START LISTED RECORDS
Rattex (cpd03479) in ModelSEED biochemistry

formula C9H6O2, charge 0, mass 146.0; SMILES O=c1ccc2ccccc2o1; InChIKey ZYGHJZDHTFUPRJ-UHFFFAOYSA-N

Synonyms: 1,2-Benzopyrone; 1,2-benzopyrone; 2-Propenoic acid, 3-(2-hydroxyphenyl)-, delta-lactone; 2H-1-Benzopyran-2-one; 5,6-Benzo-2-pyrone; Benzo-alpha-pyrone; Coumarin; Coumarine

KEGG C05851; MetaCyc COUMARIN, Coumarins; BiGG coumarin

Consumed in:
- H2O + Rattex => H+ + 2-Coumarinate (rxn03403)
- NADPH + H+ + Rattex => NADP + Dihydrocoumarin (rxn24720, EC 1.3.-.-)
- Rattex => 2-Coumarinate (rxn30941)
- NADPH + H+ + Rattex => NADP (rxn45944)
END LISTED RECORDS
WORK ITEM:
How many lines of the entries hold the word "Rattex"? Respond with the number alone.

EXERCISE ANSWER:
5